Getting Started in Stock Chart Reading

By Michael Cintolo, Editor of Cabot Market Letter and Cabot Top Ten Trader
From Cabot Market Letter, 1/13/10

I've found that most investors make a few mistakes early on as they start reading charts; mistakes that can be easily avoided.

The first mistake is that some investors try to become jacks of all trades ... and end up being masters of none. What I mean is that novices will focus on way too many indicators and time frames. First they look at the RSI Index and the Slow Stochastic. Then they add on the MACD. Then add on five different moving averages (including exponential and simple moving averages). Then they add on Bollinger Bands.
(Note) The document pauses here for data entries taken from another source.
Organism: Homo sapiens
Source: Harmonizome dataset HMDB Metabolites of Enzymes
Set type: metabolite
Association: protein-metabolite associations by manual literature curation
Measurement: association by literature curation

Genes (34):
MOGAT3, APOB, MTTP, APOE, APOC3, LIPC, CPT1B, APOA5, PLB1, LIPA, MOGAT1, DGAT2, CPT2, CETP, APOA4, MGLL, CPT1A, MOGAT2, SLC27A1, PNLIPRP1, DGAT1, CES1, LPL, PNPLA4, CEL,
LIPE, PNLIP, CD36, PNPLA3, APOA1, P4HB, LIPG, LIPF, PNLIPRP2

Gene set: TG(20:2n6/16:0/20:3n6)
Link: http://www.hmdb.ca/metabolites/HMDB53291
Organism: Homo sapiens
Source: Enrichr library Rummagene transcription factors
Set type: gene sets mined from supplementary tables of open-access papers
Resource: https://rummagene.com/

Genes (34):
APOL1, APOL2, APOL3, APOL4, BCL2A1, CAPG, CCR6, CD101, CD40LG, CDKN2C, CST7, CXCR5, DTX3L, EMP1, EPSTI1, FAS, GIMAP5, GLRX, GPR174, GZMB, GZMH, IFIT2, IL1R1, IL23R, IRF9,
KLF2, LBH, MAPRE2, RSAD2, RTP4, SESN1, SPSB1, TNF, TSPAN32

Gene list: PMC4924651-oncotarget-07-13416-s009.xlsx-Stat3-Maf-Batf-Irf4-Genes Predicted To Be Bound By MAF MAF
Study: PMC4924651
Gene list: RASA2
Species: Homo sapiens
Database: Harmonizome dataset Pathway Commons Protein-Protein Interactions
Description: RAS p21 protein activator 2. The protein encoded by this gene is member of the GAP1 family of GTPase-activating proteins. The gene product stimulates the GTPase activity of normal RAS p21 but not its oncogenic counterpart. Acting as a suppressor of RAS function, the protein enhances the weak intrinsic GTPase activity of RAS proteins resulting in the inactive GDP-bound form of RAS, thereby allowing control of cellular proliferation and differentiation. Alternative splicing results in multiple transcript variants. [provided by RefSeq, Dec 2014] (NCBI Entrez Gene Database, 5922)
Link: http://www.ncbi.nlm.nih.gov/gene/5922
Set type: interacting protein
Association: protein-protein associations from low-throughput or high-throughput protein-protein interaction data
Measurement: association by data aggregation

Genes (32):
- SPRY4 (sprouty RTK signaling antagonist 4)
- SPRY2 (sprouty RTK signaling antagonist 2)
- PRKD1 (protein kinase D1)
- PRKD3 (protein kinase D3)
- PDGFRB (platelet derived growth factor receptor beta)
- PRKCG (protein kinase C gamma)
- PRKD2 (protein kinase D2)
- UBC (ubiquitin C)
- PRKCB (protein kinase C beta)
- RRAS2 (RAS related 2)
- RRAS (RAS related)
- MRAS (muscle RAS oncogene homolog)
- PDGFA (platelet derived growth factor subunit A)
- PRKCZ (protein kinase C zeta)
- PRKCD (protein kinase C delta)
- NRAS (NRAS proto-oncogene, GTPase)
- RERG (RAS like estrogen regulated growth inhibitor)
- PRKCI (protein kinase C iota)
- GNA12 (G protein subunit alpha 12)
- SPRY3 (sprouty RTK signaling antagonist 3)
- PRKCQ (protein kinase C theta)
- AKT3 (AKT serine/threonine kinase 3)
- AKT2 (AKT serine/threonine kinase 2)
- PRKCA (protein kinase C alpha)
- AKT1 (AKT serine/threonine kinase 1)
- PRKCH (protein kinase C eta)
- HRAS (HRas proto-oncogene, GTPase)
- RAB11B (RAB11B, member RAS oncogene family)
- PDGFB (platelet derived growth factor subunit B)
- PRKCE (protein kinase C epsilon)
- PDGFRA (platelet derived growth factor receptor alpha)
- SPRY1 (sprouty RTK signaling antagonist 1)
Carey-Fineman-Ziter syndrome 2
Homo sapiens, Rat Genome Database disease ontology annotations

A Carey-Fineman-Ziter syndrome characterized by motor developmental delay, facial weakness, hypotonia, growth restriction, feeding difficulties, and velopharyngeal insufficiency that has material basis inhomozygous mutation in MYMX gene on chromosome 6p21.

Identifier: DOID:0061116
Synonyms: CFZS2
Parent terms: is a autosomal recessive disease; is a Carey-Fineman-Ziter syndrome
Evidence codes: IAGP association of genotype and phenotype; ISS sequence or structural similarity

Genes annotated directly (1):
- MYMX (myomixer, myoblast fusion factor): IAGP from ClinVar; IAGP from OMIM; IAGP from ClinVar PMID:25741868; 1 more
# Nova syndrome

Organism: Homo sapiens
Source: Enrichr library Rare Diseases AutoRIF ARCHS4 Predictions
Set type: genes associated with a disease
Resource: https://amp.pharm.mssm.edu/geneshot/

Genes (200):
ABCD1, ABL1, ACIN1, ACSM5, AGT, AKT1, ALB, ALDH4A1, AMBP, ANAPC2, ANKRD52, ANO6, AOX1, AP3D1, APH1A, APOA5, APOC4-APOC2, APOH, ARFGAP1, ARHGAP35, ARHGEF10L, ARHGEF11, ASGR2, ATRN, ATXN2L,
ATXN7L3, BAG6, BLTP2, C1R, C1RL, C1S, C2, C3, C4A, C5, C8A, C8B, CARM1, CDC42BPB, CERS2, CFB, CHPF2, CIC, CLPTM1, CMTR1, CNOT12, COL18A1, CPB2, CTNND1, CYP2C9,
DAG1, DLST, DNM2, DVL3, EIF4G1, EPHX1, ERF, ERGIC1, F11, F2, F7, FBRS, FGA, FGB, FGL1, FKBP10, FTCD, FURIN, GAA, GAK, GALNT2, GANAB, GBF1, GJB1, GLUD1,
GPR107, GRINA, H6PD, HDLBP, HPN, HPR, HTT, HUWE1, IGF2R, IL13RA1, INF2, INPPL1, INTS1, ISY1-RAB43, ITIH1, ITIH3, ITIH4, KDM5C, KHNYN, KIAA2013, LAMB2, LAMC1, LAMP1, LASP1, LRP1,
LRP10, LRP5, LSS, MAN1B1, MAPKAPK2, MAT1A, MBL2, MGAT1, MGAT4B, MINK1, MOGS, MST1, MYH9, MYO1C, MYO9B, NAGLU, NCOR2, NDST1, NFE2L1, NID1, NOMO1, NOMO2, NOP9, NPLOC4, NUCB1,
OGFR, ORM1, ORM2, P4HB, PAH, PBX2, PC, PCYT2, PHRF1, PLEKHM2, PLG, PLXNB2, POFUT2, POR, PPP1R12C, PPP6R2, PROC, PRODH2, PRRC2A, PTPN23, PXDC1, RAB35, RP11-958N24.1, RRBP1, RUSF1,
RXRA, SBF1, SBNO2, SCAF1, SDF4, SEC16A, SEC16B, SEC61A1, SEPTIN9, SERPINA1, SERPIND1, SERPINF2, SH3PXD2A, SKI, SLC12A4, SLC22A1, SLC2A2, SLC38A10, SLC38A3, SLC39A14, SLC39A7, SLC4A2, SMG5, SNX33, SRCAP,
SRRM2, STRN4, SUPT6H, SURF4, SYMPK, TAOK2, TBC1D2B, TBC1D9B, TFE3, TGOLN2, TLN1, TM9SF4, TMBIM1, TMEM127, TMEM63B, TNS3, TPCN1, TTYH3, UBR4, UGT2B10, UPF1, VAV2, ZC3H7B, ZDHHC5, ZSWIM8
regulation of neuron maturation
Canis lupus familiaris, Gene Ontology annotations

Any process that modulates the frequency, rate or extent of neuron maturation, the process leading to the attainment of the full functional capacity of a neuron. This process is independent of morphogenetic change.

Identifier: GO:0014041
Parent terms: is a regulation of neuron differentiation; is a regulation of cell maturation
Regulates: regulates neuron maturation
Child terms with annotated genes: positive regulation of neuron maturation (1); negative regulation of neuron maturation (1)
Aspect: biological process
Evidence codes: IEA electronic annotation

Genes annotated directly (1):
- LRRK2 (leucine rich repeat kinase 2): involved in, IEA

Further genes annotated to more specific terms (2):
EDNRB, MAP3K13
Organism: Homo sapiens
Source: Rat Genome Database disease ontology annotations
Evidence codes: IAGP association of genotype and phenotype

Genes annotated directly (1):
- PNLIP: IAGP from ClinVar; IAGP from OMIM; IAGP from ClinVar PMID:17576681; 2 more

Disease: Pancreatic Lipase Deficiency
Identifier: DOID:9006405
Synonyms: PANCREATIC COLIPASE DEFICIENCY; PANCREATIC TRIACYLGLYCEROL LIPASE DEFICIENCY; PNLIPD; PNLIP-RELATED CONDITION
Parent terms: is a pancreas disease; is a lipid metabolism disorder
# extracellular fibril organization

Organism: Homo sapiens
Source: Harmonizome dataset GO Biological Process Annotations 2015
Set type: biological process

A process that is carried out at the cellular level which results in the assembly, arrangement of constituent parts, or disassembly of extracellular fibrils, extracellular matrix material consisting of polysaccharides and/or proteins. (Gene Ontology, GO_0043206)

Genes (11):
ADAMTS3, B4GALT7, COL3A1, COL5A1, CST3, FKBP1A, ILK, MFAP4, MFAP5, SNCA, TNXB

Link: http://amigo.geneontology.org/amigo/term/GO:0043206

Yikes!

This is just way too much information, most of which will be too short-term and too contradictory. You should approach reading charts like you should approach learning to golf—you don't go out and hit every club two or three times. No, you focus on a couple of irons (or maybe your driver) and try to develop some consistency with them. Then you work on some other clubs.  In other words, it's a step-by-step process.

With charts, I can tell you that, to this day, I only have four things I look at regularly—price, volume, two moving averages (25-day and 50-day simple) and relative performance lines (how a stock is doing compared to the market). That's it. Now, I'm not saying my way is THE right way to look at charts, but I just want to show that it's usually better to have less on your chart. So keep it simple, especially in the beginning.
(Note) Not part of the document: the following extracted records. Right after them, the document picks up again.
ACCSL, CRIM1, BMI1, SND1, SPIC, LRRFIP2, CDA, GRIA1, CCDC136, CD163, TAGLN2, SHMT2, SLAMF7, MMP24, DPP7, ZNHIT2, TMEM51-AS2, VWC2L, HHEX, TSFM, RO60, MYO15B, ZNF182, NFAM1, PCDHB8,
FCGR3A, KIF4B, KIF4A, CYBB, SPIN3, FCGR2C, CD4, ZNF366, P2RY12, KLRB1, ANKRD1, RCAN3, CHURC1-FNTB, PRG3, TGFB1, GABRG3, MOGAT3, NAA10, COL6A6, RAC3, ELMO2, APBB3, IL2RB, DPYD, CCNK,
SSR4, P2RX1, CAP1, RFX7, FAM181A, KLF1, MCEMP1, ATP10D, ZFPM2, ACTR3B, TMEM161B, CALR, EXOC3, AVEN, HBA1, CIMAP1C, MAP4K1, FCER1G, ZFP62, TTC9, CACHD1, PYGL, PGAP6, PCDHB5, IRF4,
BIN2, UFSP2, ETV7, BCL9, SLC25A39, SMCO2, MIR637, GALNT18, LRRC58, DCX, CD80, ADGRD1, PLCG2, LTBP1, HMGXB3, PLXDC1, PRC1, RYK, CD36, NAT9, MZB1, LY6G5B, TRAT1, TNFSF11, LYSET,
VPS8, BNIP2, CCL2, SPOPL, ITGAM, PSTPIP1, LCN2, PIGS, PLEKHA2, ZNF692, GMIP, ZFP37, RFC1, DNAJC15, MCUB, ALOX5AP, WDSUB1, GP9, PLCH2, FGA, TOP2A, ACTR3, IL6, KBTBD2, TMEFF1,
TMEM14EP, CD83, PPFIA1, ACTN1, PITX1, SPN, CD3E, MFGE8, NOC2L, TSLIG1, HOXB4, TLR8, CNBD1, ICAM2, CD68, CAB39L, STOM, DIDO1, CYP4B1, CLCF1, FAM110A, KCNMB1, RPTOR, CCDC102B, MGAM,
FRMPD2, DTWD2, STK10, KCNK5, OOSP1, RSU1, GLIPR2, MC4R, EIF1AD, ATAD2, NPS, ITGB2, TARS3, CACNA1C, ST6GALNAC2, ARHGEF4, HSPA14, PAX5, SMN1, CD3G, ETS1, BCL6, ORM1, KIF26A, CLEC4D,
BST2, RHOG, CUEDC2, SH2D3C, IBTK, ARHGAP4, CLEC12A, EDARADD, RASGRP2, NEK11, PRODH2, SERPINB7, SPTB, ASB7, SERPINB1, CD180, SAMD10, USP1, EPO, CYTH2, NUP54, PDSS1, SRGN, FRMPD3, IKZF1,
SLC25A29, VPS4B, UBE2R2, PHLPP1, TLN1, ANAPC10, DOCK5, MIA, ORC6, SMAD4, ARHGDIB, OTOA, NSMCE4A, ZEB2, KCNH1, ANKDD1A, CRISP3, PPIA, APOL2, RAPGEF6, C8B, MFSD11, BBS7, CR1L, BTBD6,
IRF5, CEBPZ, DOCK2, MTCL1, SNORA67, CMTM5, ARRDC2, CTDNEP1, ADO, CXCR2, NCF1, PTPRC, FYB1, NEUROD1, EBF2, TTC28, KLF6, ATG16L1, PEDS1, CD300C, AHSP, KAT14, CD99, CCDC62, LECT2,
TBXAS1, CALHM6, MAP3K3, TMEM145, RIMBP2, ZCCHC10, ELFN2, LCK, CLCNKA, CLCNKB, FGG, TF, CELF2, SPMIP7, FOXN1, ADGRE5, EDN2, FABP4, SMYD4, FGL2, CADM2, NID1, HBB, CDADC1, LURAP1L,
FMNL1, FAM228B, HCST, MEF2B, VTN, CDK19, EXOSC5, NUDC, DLL4, HBQ1, FNBP1, PSG11, GZMM, SMCHD1, PKLR, LARGE2, ZNF706, MAT1A, ICAM3, CABP4, CFAP58, LYZ, SIGLEC1, RUNX2, GIMAP4,
SGF29, PTGES2, POF1B, ACBD3, NALF2, NOVA1, LRFN1, RNF182, PAF1, SERPINA7, CPNE2, PLEKHG5, FAR1, GINS4, HNMT, FGF13, SNAPIN, KCNAB2, IL12B, HCAR3, HCAR2, DPH2, GATA6, DNAJC5G, CCDC71,
PABPC3, SLITRK5, SPOCK1, APBB1IP, KIAA0319L, POGLUT2, PP2D1, XBP1, PREX1, GPR39, AIRE, TASL, ANO3, PCDHGA1, FANCI, TBX3, CYBA, RESP18, STRA8, ZNF221, KIT, LYNX1, ANXA11, PPAN, TLCD3B,
CEACAM3, ELK3, ING1, EHBP1L1, TUBAL3, RPS6KA6, AHCTF1, ARMC5, EMC1, LY6G6F, CORO1A, BMP8A, FCRL1, MAP3K7CL, GJA4, PADI2, ALPL, OR13D1, ANKRD53, RFC2, SHANK1, SKAP2, NCAPH, ARPC3, B2M,
MMP19, ADGRG1, TRIML2, PLEKHO2, KIAA1549L, ZNF292, RHBDF2, TBC1D2, CBX4, LTF, DNMT1, BCL2L1, PRKACG, RAB33A, GTF2A1, RNF112, XKR7, EVL, GRN, ZFYVE27, ZBTB34, SLC39A4, S100A4, ZFP57, LY6G5C,
USP16, BAZ1A, PSD, TMEM11, S100A8, CNPY3, ZKSCAN3, ZKSCAN4, MAPKAPK5, ITGB3, ELP6, STOML3, OSBPL8, ARHGAP27, FAM227A, CP, C19orf48P, PARP10, PHGDH, HCLS1, MS4A2, PLAAT1, CCDC43, ADA2, KNOP1,
GSTCD, RAG2, ANAPC2, SRY, FOXN2, LYRM9, DIP2C, SLC60A2, TMC8, PRAMEF7, PRAMEF8, IL31, STX11, F5, RAB3IL1, SLC30A10, TMEM203, LCP1, FBXL13, FGD3, AIFM2, STAT1, PDIA6, TPM1, STS,
COQ6, HSD17B13, LEF1, TSGA13, MCM3, MIB1, CCR2, OR2A42, OR2A25, OR2A1, OR2A4, RNASE2, CENPM, OR2C3, OCSTAMP, EIF4ENIF1, TMPPE, LOC101928327, NXN, ZNF462, LY6G6C, NXPH1, LEFTY1, FUT4, BCL2L13,
LDAH, ZNF397, SESN3, MAFG, SETD5, RHPN2, GPX4, GFI1, SGK1, ST7L, SHISA7, TRIM31, CMTM1, ARHGEF6, FSD2, XKR6, KIF20B, CASP3, TRIM33, SERPINB9, MST1, DNAH6, SETD4, SP140, CNEP1R1,
ASTN2, SLC2A3, EVI2B, GTPBP1, LEFTY2, MAGEC3, GART, SERPINB8, NFKBIZ, CEACAM6, ZNF396, SIRPA, MIR3064, DXO, TMPRSS4, KPNA5, SOX6, ADAMTSL2, SLC6A11, HS3ST5, CXCR3, SLC34A1, SGIP1, ALB, GRAMD2A,
FZD8, KRT36, ADCY7, SLC37A2, CD151, TGFB1I1, MMRN1, SUSD1, AUNIP, ZFPM1, RPL28, EID2, IPO8, MCM2, TACC3, LGI3, IGF1, MGAT4B, SPAG1, CLDN22, SUZ12, PLA2G6, GNA13, GLYATL3, NHLRC2,
CNTLN, PMS1, ZNF280C, RPUSD3, SMARCC1, S100A9, PUS3, MYF5, PRSS23, RUNDC1, ZNF626, ZDHHC6, VCF1, IL7R, UFSP1, RAD51, INPP5D, H4C3, H4C12, H4C8, GAS7, SOS2, TGIF1, SELL, KLC3,
UNC45B, GSN, CCND3, ZNF324B, CDCA8, PXN, SLBP, CORO6, ST8SIA6, RUFY3, BNIP5, AIF1, NUCB2, PKP1, CCNA2, OTOP2, ASPM, CHAF1B, GRK7, HHAT, LPA, TPD52L2, RAB31, EPB41L5, SLC41A3,
CPN2, SPMIP5, RPAIN, TTLL13, DNAJC1, LRCH3, CD19, STAU2, SLC25A6, SLC25A5, SLC25A4, MACIR, IL20RA, FYCO1, ZNF112, TTC9B, PIK3R4, SCHIP1, ANKRD44, CYSLTR1, MORC2, TRAF5, DSN1, IL1R2, AGBL3,
CLDN12, FCER2, MS4A3, MARF1, EDRF1, TMEM248, PPP1R21, CBL, MLF1, HLA-DPB1, PI4K2B, SPAG5, LOC102725513, FAM131B, APBA2, EPCIP, THAP7, CXCR5, TMX3, IMPDH2, AGPAT5, PAPSS1, ACTR2, TBKBP1, KMT2D,
DDI1, ERP44, COLCA1, RNASE3, STMN1, CDC42SE1, DDX21, VPS26A, PPM1L, SERINC1, ALG1L1P, DOK4, ANXA3, LOC102723475, LYN, DPEP2, TMC1, GATAD2A, CARD6, KLHL26, OR8D1, LTBR, TGIF2LY, PTPRJ, LCP2,
RPN2, IL16, GNAZ, CDK2, CEACAM19, LBR, DOCK8, DSCR4, PGS1, CHIC2, CHIC1, ASB10, OR2K2, SNCA, AADAC, MAGI2, SPSB3, ARHGEF1, CPSF4L, RNF126, SIRT1, SLMAP, CT62, SNAI2, HOATZ,
DMAP1, LRRC20, LRRC3B, IGSF6, ZAP70, BTBD3, IL15, ENSA, PSTK, UBE2D4, UBE2D2, UBE2D3, UBE2D1, RASAL2, LNP1, RAC2, KCNN2, USHBP1, MGRN1, GRHPR, CAPS2, CHAF1A, ARHGAP32, COPRS, TMED8,
TAMALIN, RPS9, HRG, SIM1, DCK, IFITM3, IFITM2, CENPE, SLC22A16, ELOVL2, H1-5, RAP1GAP2, NR2C2, TCL1A, FPR1, MARS2, DOK2, TYMP, RMDN1, ZNF619, TKT, PLSCR5, ARL13B, GOLGA6L2, BTBD9,
CD5, MCM6, MAPRE2, ELF2, B3GALT1, THADA, VSTM1, GUCA1B, GATA2, UCHL3, FHL5, RGCC, BMX, ZFPL1, TAX1BP1, CORO2B, SOS1, TSC22D4, RAC1, CEBPG, F3, PRPF38B, TNFRSF13C, ARHGEF2, BHLHE23,
MYOG, HAUS6, CCDC89, TNRC6C, TMX1, DNAH1, RAPSN, RBM7, MFSD6L, RMI2, PGM2, SAMD15, ARFGAP2, EPRS1, ANKRD6, EMCN, INSYN1, CD79A, RABL6, GPR157, NAALAD2, ABI3, DZIP1L, FMO1, IRF8,
MASTL, MAML3, CCDC171, TCIRG1, ARHGAP30, KIF5C, CYB561D1, VPREB1, MS4A1, C9orf40, NPHS1, NUSAP1, STARD8, ZNF227, DNAJC19, SLC27A4, ZNF669, PPIP5K2, CBX8, TMEM8B, YBX1, NLK, RIOK2, BOLA1, BEX4,
COMMD3, CD33, PKD2L2, MCM7, ZYX, HCK, GOSR1, FGF18, FBXO45, VAMP7, IL36RN, B9D1, RNF144A, SWAP70, MAFF, ZC3H13, E2F1, NUDT13, HHIP, SEPTIN6, SEPTIN11, RAB2A, SEPTIN8, LRFN2, ZNF777,
CDKN1A, PLEK2, ARG1, ATP8B3, KLHL38, WDR12, SLC17A5, PID1, SYNE1, FCGR2B, GEMIN5, PXDN, COLGALT1, CASP5, LMO2, PFKL, CCDC124, EAF2, DNAJB7, NT5E, SIM2, TNFSF14, RAB25, PKHD1, KCNQ3,
IFI44, TRIM15, RASSF4, DUSP22, RP2, GJD2, NKX1-1, NKX1-2, POLR3K, CFAP77, MTURN, NOP16, SUGCT, TXNDC5, AFF2, POLD3, TTLL4, PIP5K1A, PRR15L, IFIT2, TCTN2, ANXA1, SH3KBP1, AQP1, SNX4,
NOP58, GAN, SIL1, ZFP36L1, INSRR, RNF26, GOLIM4, GAB3, CASP10, CD69, LTA4H, ZKSCAN8, KLHL42, SPC24, ZCWPW2, GLRX5, SPACDR, ZNF684, ARID1B, PHLPP2, APAF1, LAGE3, PHLDB3, SREBF2, ROCK1,
CAVIN2, TMC7, NOD2, MAP1LC3B2, MAP1LC3B, IRAG2, KDM6A, CSTA, HPF1, MPHOSPH8, PLEK, CHMP2B, PCP4, HGSNAT, CAPN13, STK3, FETUB, PROCA1, TRIM22, CTAGE1, IL4R, PRMT7, H2AX, RIPK4, VIM,
PLCB2, ATG4A, PCNA, SLC20A1, SLCO4C1, RABGGTA, SMARCA5, RNF113A, COG1, CDH11, CAMKK1, BSCL2, C1orf105, CYRIB, RACGAP1, NACAD, DHRSX, RNF13, DPF2, ACAD9, CYTIP, SLC25A25, PSMD5, MYLK4, TFDP1,
DDX53, TAF4, NCBP1, SPATA9, KIF11, NANOS1, SYK, CDKL3, CDON, NDUFAF3, ULBP3, CRELD1, PLAAT5, PSMD7, THAP9, RASA3, SLC15A3, EZH2, ESPNL, IL1RAPL1, RPS20, RAB27A, PRSS35, TMBIM6, ABHD3,
PRDX2, SLC39A14, PUSL1, LARP1B, ZFYVE28, UGGT1, ZBTB7B, NTRK3, STAC2, PRKAB1, DRC4, DAAM1, KDM1A, ICAM1, DSE, FNDC4, RTCA, MYO18A, NCOA3, ARHGEF11, SLC31A1, CDHR1, OLR1, WDR33, SETD7,
CCL21, DHFR2, TDRD7, ZDHHC16, TMEM198, CST8, IL27, PLK1, WDR7, ZNF318, BIRC5, TRNAU1AP, LRRC2, CRISPLD2, HMX2, LOC102723788, GFI1B, KCNH7, SPINK6, TMBIM1, LOC100506403, HBD, LOC101929618, PSMD11, TRAF3IP3,
PTH1R, CBX2, CDV3, CD72, ARLN, NIM1K, CEP120, HBE1, C1orf56, HBG1, RTTN, DNAJC13, TNNC2, MYSM1, FHIP2B, KIF2A, RNF141, RRAGC, NHSL3, MTHFD1, HLX, ARL10, FES, TIMM17B, GLT6D1,
UBR7, TESK2, RPL12, TMEM123, RFNG, CCNT1, PORCN, TTC21A, FAM221A, FCAR, NCKAP5, CDC27, SRR, IL17RC, RASSF8, EDC3, SLC5A12, STIM2, PDK2, SNF8, HPGDS, CCDC126, EPS15L1, LDB2, ZNF649,
CSTF1, GCM1, BABAM2, TOR1A, HLA-E, PTPN14, IRX1, ME1, FAM135B, ISG20L2, SUB1, LY86, SLC8A3, CYP7B1, KIF17, BPIFB6, KCNJ4, ALK, CD8A, POU2AF1, NFE2, AANAT, LOC100996809, SPI1, GPC6,
AJAP1, TPRN, ANGPT1, SPAG16, VMA22, SREK1IP1, LAMP5, ESS2, ERAP2, UBE2M, GRM5, LOC102723386, LOC102724705, MIR9-1HG, FN1, FNTA, ZBED8L, ZBED11, PFN4, REXO2, C14orf119, AXIN2, CDKN2D, PZP, ITM2A,
WHAMM, LSP1, QSOX2, TM7SF2, RELA, VIT, MYDGF, RSF1, MYO5C, ADAM8, HSBP1L1, USH1G, CD247, ITGAL, PON2, PDZK1, PRKCD, FGFR3, LAT, SSR3, SPATA17, PAOX, ZNF235, QRSL1, STK11IP,
SLC30A9, ITIH4, DRC11, SLC35B2, FBXO7, RUBCN, CD2AP, CA3, CHMP7, UMAD1, TXLNA, SERINC5, PPP1R18, SNRNP25, XPO1, ENPEP, CDK4, CYCS, SPIDR, CPXCR1, BAP1, CCDC87, BORCS8-MEF2B, ATP13A2, AURKA,
TNFAIP3, CACNG7, CABP1, TRIM23, RAB3GAP1, PEBP4, GRIN2C, LPCAT2, BTK, TEKT5, UNC5B, SDHAF2, PLEKHA3, LAMTOR2, HEBP1, RNF19A, FBXW4, BIK, ADAMTS10, SMC1A, THAP12, RALB, CRB2, STX2, MEST,
GRB7, CT83, WEE1, NAA15, ADI1, TGFBRAP1, QSOX1, MAB21L3, MSRA, PPP1R9A, SMIM21, ELOVL7, TPCN1, TMEM131L, CILP2, INKA1, GASK1A, FCMR, TNK1, PLAT, MTNAP1, TREM1, CNNM3, MRPS7, DENND1C,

Another mistake to avoid is that you should never assume that charts are going to do something they can't—predict the future with certainty. Realize the chart is simply a current look at a stock (or sector's or market's) current supply and demand situation, not a crystal ball. Yes, examining charts can help put the odds in your favor, but there are no sure things in the market, and a chart's picture can change quickly.

In total, chart reading is a skill you need to learn if you're going to be a successful growth stock investor over the long haul, and keeping things simple, and realizing what charts can do (put the odds in your favor) and can't do (predict to the day what will happen) will help you get off to a good start in your education.